2.) When testing an improvement to an existing theory (e.g. improving an emergent theory; or playing with assumptions when the original theory's are not self-consistent, as in quantum mechanics), one uses equipment which is designed and understood using the existing theory. Yet, the new proposed theory is close enough, in predictions, to have gone undetected in previous experiments - in a sense, it has "fooled" existing experiments. One example here is that Newton's theory fooled us until general relativity came about (and Newtonian physics is still used where accuracy and precision allow us to use its simpler mathematics).

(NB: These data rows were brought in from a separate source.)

Reaction 6: The COG complex binds RABs at the Golgi membrane
Equation: COG complex + other COG-interacting RABs => COG complex:RABs
Location: Golgi membrane
Large scale screens have identified numerous RAB proteins that interact with components of the COG complex (Fukuda et al, 2008; Miller et al, 2013; reviewed in Willet et al, 2013). Although RAB proteins are known to play key roles in trafficking and Golgi structure and function, the significance of some of these interactions is not yet clear (Kelly et al, 2012; Liu et al, 2013; reviewed in Liu and Storrie, 2015).
Where:
  other COG-interacting RABs = any of RAB30:GTP, RAB36:GTP, RAB39A:GTP, RAB41:GTP
  RAB30:GTP = complex of RAB30, GTP
  RAB36:GTP = complex of GTP, RAB36
  RAB39A:GTP = complex of GTP, RAB39A
  RAB41:GTP = complex of GTP, RAB41
  COG complex:RABs = complex of COG complex, other COG-interacting RABs
References, PMID: 18256213, 23239882, 23839779, 25708460, 23936529, 22188167

Reaction 7: CYTH proteins bind ARF1:GTP
Equation: ARF1:GTP [Golgi membrane] + CYTH1,2,3,4 [cytosol] => ARF1:GTP:CYTH1,2,3,4 [Golgi membrane]
Cytohesin (CYTH) proteins 1, 2, 3 and 4 are ARF guanine nucleotide exchange factors (GEFs) for ARF1 as well as other ARFs. Recruitment to the membrane is mediated by direct interaction with ARF1:GTP as well as an interaction between the CYTH plexstrin homology (PH) domain and the lipid membrane (Chardin et al, 1996; Betz et al, 1998; Mossessova et al, 1998; Cherfils et al, 1998; Franco et al, 1998; Osagawara et al, 2000; Malaby et al, 2013).
Where:
  ARF1:GTP = complex of GTP, Arf1
  CYTH1,2,3,4 = any of CYTH1, CYTH2, CYTH3, CYTH4
  ARF1:GTP:CYTH1,2,3,4 = complex of ARF1:GTP, CYTH1,2,3,4
References, PMID: 9510256, 23940353, 10652308, 9707577, 9653114, 9476900, 8945478
Followed by: step 8

Reaction 8: CYTH proteins stimulate ARF1 GTPase activity
Equation: ARF1:GTP:CYTH1,2,3,4 => ARF1:GDP:CYTH1,2,3,4
Location: Golgi membrane
Enzyme or catalyst: ARF1:GTP:CYTH1,2,3,4, GTPase activity (active unit: Arf1) (EC 3.6.5.-)
CYTH proteins stimulate the GTPase activity of ARF1, promoting the exchange of GTP for GDP and thereby inactivating ARF1 (Franco et al, 1998; Drin et al, 2008; reviewed in Jackson and Casanova, 2000).
Where:
  ARF1:GDP:CYTH1,2,3,4 = complex of Arf1-GDP, CYTH1,2,3,4
  Arf1-GDP = complex of Arf1, GDP
References, PMID: 18451304, 9707577, 10652516

Reaction 9: RAB33B:GTP binds RIC1:RGP1
Equation: RIC1:RGP1 [cytosol] + RAB33B:GTP [Golgi membrane] => RAB33B:GTP:RIC1:RGP1 [Golgi membrane]
Medial Golgi protein RAB33B binds to both components of the RAB6 GEF complex RIC1:RGP1, and interacts with the RIC1 subunit at a site that is distinct from the RAB6-interacting site. Activated RAB33B does not change the RAB6-directed GEF activity of the RIC1:RGP1 complex, nor does it affect RAB6 binding, however overexpression of RAB33B leads to loss of RAB6 from the Golgi (Starr et al, 2010; Pusapati et al, 2012). The significance of the interaction between RAB33B and the RIC1:RGP1 complex remains to be elucidated, however it is possible that RAB6 and RAB33B form a sequential RAB cascade that contributes to COPI-dependent retrograde traffic from the trans- to medial- Golgi.
Where:
  RIC1:RGP1 = complex of RGP1, RIC1
  RAB33B:GTP:RIC1:RGP1 = complex of RIC1:RGP1, RAB33B:GTP
References, PMID: 23091056, 20163571

Reaction 10: ARF1:GTP binds Golgin TRIP11
Equation: ARF1:GTP [Golgi membrane] + TRIP11:cargo [transport vesicle] => ARF1:GTP:TRIP11:cargo [Golgi membrane]
TRIP11, also known as GMAP210, is a cis-Golgi localized coiled coil Golgin with roles in anterograde and retrograde intra-Golgi trafficking (Infante et al, 1999; Pernet-Gallay et al, 2002). TRIP11 has an N-terminal amphipathic lipid packing sensor (ALPS) domain which binds preferentially to highly curved membranes such as those on veiscles, and a GRIP-related ARF binding (GRAB) domain at its C-terminus that binds to ARF1:GTP. This asymmetric binding allows TRIP11 to tether vesicles to the Golgi membrane. This asymmetric binding of TRIP11 is maintained in part by the fact that ARFGAP1 also contains an ALPS domain and therefore stimulates the GTPase activity of any ARF1:GTP that is present in the vesicular membrane (Drin et al, 2008; Cardenas et al, 2009; Gillingham et al, 2004).
Where:
  TRIP11:cargo = complex of TRIP11, cargo requiring TRIP11 for tethering
  cargo requiring TRIP11 for tethering = any of ALPP
  ARF1:GTP:TRIP11:cargo = complex of ARF1:GTP, TRIP11:cargo
References, PMID: 19715559, 12383348, 18451304, 15504911, 10189370

Participating genes (44): ALPP, ARF1, BET1L, COG1, COG2, COG3, COG4, COG5, COG6, COG7, COG8, CUX1, CYTH1, CYTH2, CYTH3, CYTH4, GOLGA5, GOLIM4, GOSR1, GOSR2, MAN1A1, MAN1A2, MAN1C1, MAN2A1, MAN2A2, NAPA, NAPB, NAPG, NSF, RAB30, RAB33B, RAB36, RAB39A, RAB41, RGP1, RIC1, SNAP29, STX16, STX5, STX6, TRIP11, VPS45, VTI1A, YKT6
Distinct effects of TRAIL on the mitochondrial network in human cancer cells and normal cells: role of plasma membrane depolarization
Distinct effects of TRAIL on the mitochondrial network in human cancer cells and normal cells: role of plasma membrane depolarization. Yoshihiro Suzuki-Karasaki, et al. Oncotarget. 2015 Aug 28;6(25):21572-21588. PMC4673287, F8

In response to DR agonists such as TRAIL, tubular mitochondria in normal cells undergo Drp1-dependent fission and then fuse to restore the tubular network (upper panel). This may make normal cells resistant to the stress. On the other hand, in tumor cells, relatively higher levels of mitochondrial ROS (mROS) accumulation occur and then mROS evoke depolarization, which promotes mitochondrial fragmentation and clustering. Consequently, a smaller number of mitochondria can restore the tubular network through the fission-fusion homeostasis described above. Hence, this mitochondrial morphology homeostasis can be anti-apoptotic by counteracting pro-apoptotic (irreversible) mitochondrial network abnormalities, impairment of the Drp1-dependent fission by Drp1 knockdown or mdivi-1 accelerates mitochondrial fragmentation and clustering, and cell death. mROS accumulation also causes mitochondrial membrane potential (MMP) collapse, resulting in the opening of the mitochondrial permeability transition pore (mPTP), mitochondrial swelling and collapse of mitochondrial integrity, a central gatekeeper of the intrinsic apoptosis pathway. Mitochondrial swelling and depolarization may cooperatively facilitate the formation and clustering of damaged punctate mitochondria. Either or both of mitochondrial fragmentation and clustering may promote apoptotic cell death.

Possible Homo sapiens genes, matched automatically to the figure's text: MMP19, MMP15, MMP17, MMP9, MMP16, MMP21, MMP14, MMP2, MMP24, TNFSF10, MMP1, MMP10, MMP3, MMP25, MMP11, MMP12, MMP28, MMP23B, MMP20, MMP13, MMP27, MMP7, MMP8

3.) To account for the fact that a new, proposed theory will approximately follow the old theory, yet that it is tested using equipment built under the old theory, one can introduce an accuracy error, which accounts for the equipment and setup being derived and built under the old theory. Ideally, the scientists would formulate the proposed theory and develop it to the point where one could build a new set of experimental equipment, which is entirely understood under the new proposed theory. However, as aforementioned, that latter task would take many decades - probably longer than a physicist's lifetime. Thus, the introduction of this accuracy error (one could call it an "alpha-error").
The accuracy error can be thought of as a "fuzzing" of the input values and changes under different apparatus. For example, on an optics table, one has the source (which is nowadays a big box, but could be thought of as a light bulb), the lenses, and the detector. Each of these should be built once under the old theory, and once under the newly-formed hypothesis. In the analysis stage, we already account for the differences in predictions between the two theories - it's just in the experimental apparatus that we exclusively use the old theory to describe and understand what's happening, under current methods.

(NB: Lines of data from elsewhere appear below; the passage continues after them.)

Enzymes curated in Swiss-Prot (69 proteins, 22 organisms):
- Arabidopsis thaliana (Mouse-ear cress): KCS11, 3-ketoacyl-CoA synthase 11 (O48780; experimental; PMID:16765910); KCS17, 3-ketoacyl-CoA synthase 17 (O65677; experimental; PMID:16765910); FAE1, 3-ketoacyl-CoA synthase 18 (Q38860; experimental; PMID:11341960, PMID:12135493, PMID:16765910); KCS8, 3-ketoacyl-CoA synthase 8 (Q4V3C9; curator inference); FDH, 3-ketoacyl-CoA synthase 10 (Q570B4; curator inference); KCS2, 3-ketoacyl-CoA synthase 2 (Q5XEP9; curator inference); KCS5, 3-ketoacyl-CoA synthase 5 (Q9C6L5; curator inference); KCS7, 3-ketoacyl-CoA synthase 7 (Q9C992; curator inference); KCS20, 3-ketoacyl-CoA synthase 20 (Q9FG87; curator inference); KCS21, Probable 3-ketoacyl-CoA synthase 21 (Q9FH27; curator inference); KCS4, 3-ketoacyl-CoA synthase 4 (Q9LN49; curator inference); KCS3, 3-ketoacyl-CoA synthase 3 (Q9LQP8; curator inference); KCS19, 3-ketoacyl-CoA synthase 19 (Q9LZ72; curator inference); KCS1, 3-ketoacyl-CoA synthase 1 (Q9MAM3; experimental; PMID:10074711, PMID:16765910); KCS12, 3-ketoacyl-CoA synthase 12 (Q9SIB2; curator inference); KCS9, 3-ketoacyl-CoA synthase 9 (Q9SIX1; curator inference); KCS14, Probable 3-ketoacyl-CoA synthase 14 (Q9SS39; curator inference); KCS15, 3-ketoacyl-CoA synthase 15 (Q9SUY9; curator inference); KCS16, 3-ketoacyl-CoA synthase 16 (Q9SYZ0; curator inference); CUT1, 3-ketoacyl-CoA synthase 6 (Q9XF43; experimental; PMID:10330468); HIC, 3-ketoacyl-CoA synthase 13 (Q9ZUZ0; curator inference)
- Drosophila melanogaster (Fruit fly): eloF, Very long chain fatty acid elongase F (Q9VH58; experimental; PMID:17360514); Elovl7, Very long chain fatty acid elongase 7 (Q9VHX7; by similarity); Baldspot, Very long chain fatty acid elongase 6 (Q9VV87; physiological direction left-to-right; experimental; PMID:26214738)
- Homo sapiens (Human): ELOVL7, Very long chain fatty acid elongase 7 (A1L3X0; physiological direction left-to-right; experimental; PMID:20937905, PMID:21959040, PMID:34117479); ELOVL1, Very long chain fatty acid elongase 1 (Q9BW60; physiological direction left-to-right; experimental; PMID:19575253, PMID:20166112, PMID:20937905, PMID:29496980, PMID:30487246); ELOVL4, Very long chain fatty acid elongase 4 (Q9GZR5; physiological direction left-to-right; experimental; PMID:20937905); ELOVL6, Very long chain fatty acid elongase 6 (Q9H5J4; experimental; PMID:19575253, PMID:20937905, PMID:25003994); ELOVL3, Very long chain fatty acid elongase 3 (Q9HB03; physiological direction left-to-right; experimental; PMID:19575253, PMID:20937905); ELOVL2, Very long chain fatty acid elongase 2 (Q9NXB9; physiological direction left-to-right; experimental; PMID:11734209, PMID:12371743, PMID:19575253, PMID:20937905); ELOVL5, Very long chain fatty acid elongase 5 (Q9NYP7; physiological direction left-to-right; experimental; PMID:10970790, PMID:19575253, PMID:20937905)
- Mus musculus (Mouse): Elovl3, Very long chain fatty acid elongase 3 (O35949; physiological direction left-to-right; by sequence model); Elovl5, Very long chain fatty acid elongase 5 (Q8BHI7; physiological direction left-to-right; experimental; PMID:24184513); Elovl6, Very long chain fatty acid elongase 6 (Q920L5; physiological direction left-to-right; experimental; PMID:11567032, PMID:17906635); Elovl7, Very long chain fatty acid elongase 7 (Q9D2Y9; physiological direction left-to-right; by sequence model); Elovl4, Very long chain fatty acid elongase 4 (Q9EQC4; physiological direction left-to-right; experimental; PMID:18728184, PMID:22158834, PMID:22199362, PMID:23479632, PMID:23509295, PMID:24569140); Elovl2, Very long chain fatty acid elongase 2 (Q9JLJ4; physiological direction left-to-right; experimental; PMID:12371743, PMID:21106902); Elovl1, Very long chain fatty acid elongase 1 (Q9JLJ5; physiological direction left-to-right; experimental; PMID:20937905, PMID:23689133)
- Rattus norvegicus (Rat): Elovl2, Very long chain fatty acid elongase 2 (D4A612; physiological direction left-to-right; experimental; PMID:22216341, PMID:23873268); Elovl7, Very long chain fatty acid elongase 7 (D4ADY9; physiological direction left-to-right; by sequence model); Elovl6, Very long chain fatty acid elongase 6 (Q920L6; physiological direction left-to-right; experimental; PMID:12005057, PMID:20228221); Elovl5, Very long chain fatty acid elongase 5 (Q920L7; physiological direction left-to-right; experimental; PMID:22216341, PMID:23873268)
- Saccharomyces cerevisiae (strain ATCC 204508 / S288c) (Baker's yeast): ELO2, Fatty acid elongase 2 (P25358; experimental; PMID:12684876); ELO1, Fatty acid elongase 1 (P39540; experimental; PMID:9546663); ELO3, Fatty acid elongase 3 (P40319; experimental; PMID:12684876)
- Aedes aegypti (Yellowfever mosquito) (Culex aegypti): AAEL008004, Very long chain fatty acid elongase AAEL008004 (Q1HRV8)
- Bos taurus (Bovine): ELOVL7, Very long chain fatty acid elongase 7 (A0JNC4; physiological direction left-to-right; by sequence model); ELOVL5, Very long chain fatty acid elongase 5 (Q2KJD9; physiological direction left-to-right; by sequence model)
- Caenorhabditis elegans: elo-3, Putative fatty acid elongase 3 (P49191); elo-4, Putative fatty acid elongase 4 (Q03574)
- Danio rerio (Zebrafish) (Brachydanio rerio): elovl6, Very long chain fatty acid elongase 6 (Q6PC64; physiological direction left-to-right; by sequence model)
- Dictyostelium discoideum (Social amoeba): eloA, Fatty acid elongase A (Q54CJ4); sre1, Fatty acid elongase sre1 (Q54TC9); DDB_G0274669, Putative fatty acid elongase DDB_G0274669 (Q555E8); DDB_G0272012, Putative fatty acid elongase DDB_G0272012 (Q86JM5)
- Drosophila simulans (Fruit fly): GD18654, Very long chain fatty acid elongase F (B4QVX4; by sequence model)
- Gallus gallus (Chicken): ELOVL6, Very long chain fatty acid elongase 6 (Q5ZJR8; physiological direction left-to-right; by sequence model)
- Macaca fascicularis (Crab-eating macaque) (Cynomolgus monkey): ELOVL5, Very long chain fatty acid elongase 5 (Q4R516; physiological direction left-to-right; by sequence model); ELOVL4, Very long chain fatty acid elongase 4 (Q95K73; physiological direction left-to-right; by sequence model)
- Macaca mulatta (Rhesus macaque): ELOVL4, Very long chain fatty acid elongase 4 (Q3S8M4; physiological direction left-to-right; by sequence model)
- Oryza sativa subsp. japonica (Rice): KCS20, Probable 3-ketoacyl-CoA synthase 20 (Q7XEM4; physiological direction left-to-right; by similarity)
- Pongo abelii (Sumatran orangutan) (Pongo pygmaeus abelii): ELOVL5, Very long chain fatty acid elongase 5 (Q5RFL5; physiological direction left-to-right; by sequence model)
- Schizosaccharomyces pombe (strain 972 / ATCC 24843) (Fission yeast): elo1, Putative fatty acid elongase 2 (Q7LKX0; by similarity); elo2, Fatty acid elongase 1 (Q9UTF7; by similarity)
- Tachysurus fulvidraco (Yellow catfish) (Pimelodus fulvidraco): ELOVL5, Very long chain fatty acid elongase 5 (A0A0C5PHQ7; physiological direction left-to-right; by sequence model)
- Trypanosoma cruzi (strain CL Brener): ELO4A, Very long chain fatty acid elongase 4 (Q4D5J7; physiological direction left-to-right; by sequence model); ELO4B, Very long chain fatty acid elongase 4 (Q4DUK4; physiological direction left-to-right; by sequence model)
- Xenopus laevis (African clawed frog): elovl5, Very long chain fatty acid elongase 5 (Q32NI8; physiological direction left-to-right; by sequence model)
- Xenopus tropicalis (Western clawed frog) (Silurana tropicalis): elovl5, Very long chain fatty acid elongase 5 (Q5M8U1; physiological direction left-to-right; by sequence model)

4.) This accuracy error has also been described as a computer-based approximation to mathematical equations, like a region-based Taylor approximation. This application came from speaking with one of my students, and I haven't fully worked out the application. For this application, one inputs a set of domain and range(s) to a math equation, setting values for constants if needed, to find its values in a certain experimental (or theoretical) regime. Then, assign error or approximation regions to each point found in this way. Bear in mind that Bayesian error bars are actually "confidence intervals", which say NOT that the experiment is 99% accurate, but rather that 99% of the time the experimental result will lie within the error bar. Perform a set of fits, using different regimes or values in each, finding simple-to-solve equations within that approximation region and cutting out equations which amount to over-fitting or which are so long/complicated that we could not hope to understand the physics behind them. If desired, identify equations which bear resemblance to certain physics equations (this is analogous to an algorithmic search for results like the method of images, in electromagnetism). Combine the fits, with the help of a mathematician if needed, to make a theoretical equation which describes the system under the conditions used in this computer-based mathematical experiment.Any thoughts/ideas? Technically this is philosophy of science, akin to Carl Popper's work, and it's very applicable in physics. The latter mathematical approximation tool is cool, if that application is do-able.